Forecasts for 2012 growth in U.S. gross domestic product from the five Fed Board members and 12 reserve bank presidents centered around 2.5 percent to 2.9 percent. At a press conference today, Bernanke said “the pace of progress is likely to be frustratingly slow,” with concerns about Europe contributing to “strains” in financial markets. Bernanke said additional purchases of mortgage debt may be considered if the economy warrants it. .
“The housing sector is a very important sector,” Bernanke said today at a press conference in Washington after a two-day meeting of the Federal Open Market Committee. Adding to mortgage-bond holdings is “certainly something we would consider if conditions” are appropriate.
Pulte Group Inc. climbed 4.4 percent to pace gains among nine of 12 stocks in an S&P gauge of homebuilders.
The Stoxx 600 pared this week’s drop to 4.7 percent as basic-resource producers, auto companies and insurers led gains. Randgold Resources Ltd. surged to a record after forecasting a 22 percent increase in gold output next year. Lloyds Banking Group Plc slid 4.4 percent as Chief Executive Officer Antonio Horta-Osorio took leave of absence from his duties following medical advice.
Italy, France Shares Rebound
Benchmark indexes in Italy, France and Germany rose at least 1.4 percent, rebounding from plunges of at least 5 percent yesterday.
The euro strengthened 0.3 percent to $1.3746. The dollar weakened against 10 of 16 major peers, losing at least 0.5 percent versus the Mexican peso, Canadian dollar and South African rand.
German bund yields were six basis points higher at 1.83 percent after dropping 26 basis points yesterday, the biggest decline since Bloomberg began collecting the data in 1992. Greek two-year yields rose as much as 944 basis points to a record 96.72 percent.
Germany sold 4 billion euros of five-year notes at a record-low yield of 1 percent, and Portugal raised 1.2 billion euros in a sale of three-month bills.
Papandreou stuck to plans to hold a referendum on Europe’s rescue package to confirm the nation’s membership of the euro amid signs his government may collapse. The confusion created by the Greek leader threatens to unravel an Oct. 27 crisis-fighting strategy and Europe’s hopes of using the G-20 meeting, which official begins tomorrow, as a way to seek financial assistance.
The cost of insuring European debt fell as investors pared bets that Greece is headed for a disorderly default.
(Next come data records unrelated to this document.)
Organism: Homo sapiens
Source: Orphanet rare diseases and associated genes

Associated genes (1):
- CENPF (centromere protein F): disease-causing germline mutation(s) (loss of function), PMID:25564561

Disease: Lethal fetal brain malformation-duodenal atresia-bilateral renal hypoplasia syndrome
A rare genetic lethal multiple congenital anomalies/dysmorphic syndrome characterized by mid-gestation lethality and features of a ciliopathy. Clinical manifestations include hydrocephalus, cerebellar vermis hypoplasia, corpus callosum agenesis, duodenal atresia, gastrointestinal malrotation, bilateral renal hypoplasia, and dysmorphic craniofacial features (such as microcephaly, hypertelorism, low-set ears, prominent nose, short columella, cleft palate, micrognathia, and wide mouth).
Identifier: ORPHA:444069
Parent terms: is a Other syndrome with a central nervous system malformation as a major feature; is a Lethal multiple congenital anomalies/dysmorphic syndrome; is a Syndromic renal or urinary tract malformation; is a Genetic syndrome with a central nervous system malformation as a major feature; is a Genetic lethal multiple congenital anomalies/dysmorphic syndrome; is a Renal ciliopathy
# NONHSAG043792

Organism: Homo sapiens
Source: miEAA, NPInter mature

microRNAs (9):
- hsa-miR-129-5p
- hsa-miR-133b
- hsa-miR-144-3p
- hsa-miR-204-3p
- hsa-miR-211-3p
- hsa-miR-374c-5p
- hsa-miR-409-5p
- hsa-miR-582-3p
- hsa-miR-655-3p
Organism: Homo sapiens
Source: DisGeNET, all sources
Class: Neoplastic Process

Score below 0.1, mostly text-mined (10):
BRAF, KRAS, KIT, NRAS, SLC26A4, SYP, TG, NKX2-1, NCOA4, SMUG1

Disease: Struma Ovarii
UMLS: C0038478
GO Biological Process Annotations 2025
Organism: Homo sapiens
Source: Harmonizome
curated annotations of genes with biological processes

SLC1A4, SLC38A2, SLC38A5 (serine import across plasma membrane)
ABCA3, HDAC6, ISG15 (positive regulation of protein oligomerization; Any process that activates or increases the frequency, rate or extent of protein oligomerization. (Gene Ontology, GO_0032461))
DNAJC2, HSPA14, TELO2 ('de novo' cotranslational protein folding; The process of assisting in the correct noncovalent assembly of the ribosome-bound nascent chains of a multidomain protein whilst other parts of the protein are still being translated. (Gene Ontology, GO_0051083))
ATP7A, CTSL, HIF1A, MMP12 (elastin metabolic process; The chemical reactions and pathways involving elastin, a glycoprotein which is randomly coiled and crosslinked to form elastic fibers that are found in connective tissue. (Gene Ontology, GO_0051541))
SLC44A4 (acetylcholine secretion; The regulated release of acetylcholine by a cell. (Gene Ontology, GO_0061526))
SYT12 (negative regulation of dopamine secretion; Any process that stops, prevents, or reduces the frequency, rate or extent of the regulated release of dopamine. (Gene Ontology, GO_0033602))
HOPX, ID2, IRX3, NKX2-5, TBX5 (bundle of His development; The process whose specific outcome is the progression of the bundle of His over time, from its formation to the mature structure. The bundle of His is part of the His-Purkinje system that transmits signals from the AV node to the cardiac Purkinje fibers. (Gene Ontology, GO_0003166))
CDH11, RHOA (aortic valve formation)
MEF2C (sinoatrial valve morphogenesis; The process in which the structure of the sinoatrial valve is generated and organized. (Gene Ontology, GO_0003185))
PNKD, PRKN, SLC30A1, SYT12 (negative regulation of neurotransmitter secretion; Any process that stops, prevents, or reduces the frequency, rate or extent of the regulated release of a neurotransmitter. (Gene Ontology, GO_0046929))
IRX3, TBX5 (His-Purkinje system cell differentiation; The process in which a relatively unspecialized cell acquires the specialized structural and/or functional features of a cell of the His-Purkinje system. These cells form the fibers regulate cardiac muscle contraction in the ventricles. (Gene Ontology, GO_0060932))
POU3F4, TBX1 (regulation of mesenchymal cell apoptotic process; Any process that modulates the frequency, rate or extent of mesenchymal cell apoptotic process. (Gene Ontology, GO_2001053))
ACVR1, GATA4, SOX4, TGFB2 (septum primum development; The progression of the septum primum over time, from its formation to the mature structure. (Gene Ontology, GO_0003284))
NANOS3 (negative regulation of muscle adaptation; Any process that stops, prevents, or reduces the frequency, rate, or extent of muscle adaptation. (Gene Ontology, GO_0014745))
CALCRL (cellular response to disaccharide stimulus; Any process that results in a change in state or activity of a cell (in terms of movement, secretion, enzyme production, gene expression, etc.) as a result of a disaccharide stimulus. (Gene Ontology, GO_0071324))
ACOD1, AK9, CMPK1 (pyrimidine ribonucleoside diphosphate biosynthetic process; The chemical reactions and pathways resulting in the formation of pyrimidine ribonucleoside diphosphate, a compound consisting of a pyrimidine base linked to a ribose sugar esterified with diphosphate on the sugar. (Gene Ontology, GO_0009194))
DHFR2, DTYMK, TK1 (thymidine biosynthetic process; The chemical reactions and pathways resulting in the formation of thymidine, deoxyribosylthymine thymine 2-deoxyriboside, a deoxynucleoside very widely distributed but occurring almost entirely as phosphoric esters in deoxynucleotides and deoxyribonucleic acid, DNA. (Gene Ontology, GO_0046105))
GDA (guanine metabolic process; The chemical reactions and pathways involving guanine, 2-amino-6-hydroxypurine, a purine that is one of the five main bases found in nucleic acids and a component of a number of phosphorylated guanosine derivatives whose metabolic or regulatory functions are important. (Gene Ontology, GO_0046098))
FOXC2, HTN1, SMOC2, VEGFB, XBP1 (positive regulation of vascular wound healing; Any process that increases the rate, frequency, or extent of blood vessel formation when new vessels emerge from the proliferation of pre-existing blood vessels and contribute to the series of events that restore integrity to damaged vasculature. (Gene Ontology, GO_0035470))
CFB, CFHR5, CR1, CR2, PIKFYVE (complement activation, alternative pathway; Any process involved in the activation of any of the steps of the alternative pathway of the complement cascade which allows for the direct killing of microbes and the regulation of other immune processes. (Gene Ontology, GO_0006957))
ACTA2, PDGFB (glomerular mesangial cell development; The process whose specific outcome is the progression of a glomerular mesangial cell in the kidney over time, from its formation to the mature structure. (Gene Ontology, GO_0072144))
AMH, HYAL3, ZP3 (regulation of ovarian follicle development; Any process that modulates the frequency, rate or extent of ovarian follicle development. (Gene Ontology, GO_2000354))
DALRD3, METTL8 (tRNA C3-cytosine methylation)
PEX14 (peroxisome transport along microtubule; The directed movement of a peroxisome along a microtubule, mediated by motor proteins. (Gene Ontology, GO_0036250))
ALOX12, ALOX15, ALOX15B (lipoxin A4 biosynthetic process; The chemical reactions and pathways resulting in the formation of lipoxin A4. Lipoxin A4 is a C20 hydroxy fatty acid having (5S)-, (6R)- and (15S)-hydroxy groups as well as (7E)- (9E)-, (11Z)- and (13E)-double bonds. (Gene Ontology, GO_2001303))
SLC30A1, SLC30A2, TMEM163 (zinc export across plasma membrane)
YARS2 (mitochondrial tyrosyl-tRNA aminoacylation; The process of coupling threonine to tyrosyl-tRNA in a mitochondrion, catalyzed by tyrosyl-tRNA synthetase. In tRNA aminoacylation, the amino acid is first activated by linkage to AMP and then transferred to either the 2'- or the 3'-hydroxyl group of the 3'-adenosine residue of the tRNA. (Gene Ontology, GO_0070184))
SOAT1, SOAT2, TGFB1, WNT5A (macrophage derived foam cell differentiation; The process in which a monocyte acquires the specialized features of a foam cell. A foam cell is a type of cell containing lipids in small vacuoles and typically seen in atherosclerotic lesions, as well as other conditions. (Gene Ontology, GO_0010742))
GPM6B, ITGB3, NANOS1, SNCA (regulation of serotonin uptake; Any process that modulates the frequency, rate or extent of the directed movement of the monoamine neurotransmitter serotonin into a cell. (Gene Ontology, GO_0051611))
CTU1, CTU2, MOCS3, TRMU, URM1 (tRNA thio-modification; The addition a sulfur atom to a nucleotide in a tRNA molecule. (Gene Ontology, GO_0034227))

The Markit iTraxx Crossover Index of credit-default swaps on 50 companies with mostly high-yield credit ratings dropped 21 basis points to 711, according to JPMorgan Chase & Co. at 3 p.m. in London. The gauge yesterday increased by the most ever, signaling deteriorating perceptions of credit quality.
Copper rose 2.2 percent to $3.581 a pound amid speculation that slowing inflation in China will lead to an easing of monetary policy, spurring economic growth and metals demand. The metal also climbed as inventories of the metal in warehouses monitored by the London Metal Exchange dropped for a 10th consecutive day, the longest decline since July 6.
Oil rose 0.4 percent to $92.51 a barrel in New York, the first advance in four days. Futures pared gains as the U.S. Energy Department said stockpiles advanced 1.83 million barrels to 339.5 million last week, topping the median forecast for a 1 million barrel increase in a survey of analysts.
The MSCI Emerging Markets Index rose 0.9 percent, following its worst two-day decline in a month. The Hang Seng China Enterprises Index climbed 2.6 percent in Hong Kong. Russia’s Micex Index advanced 2.2 percent.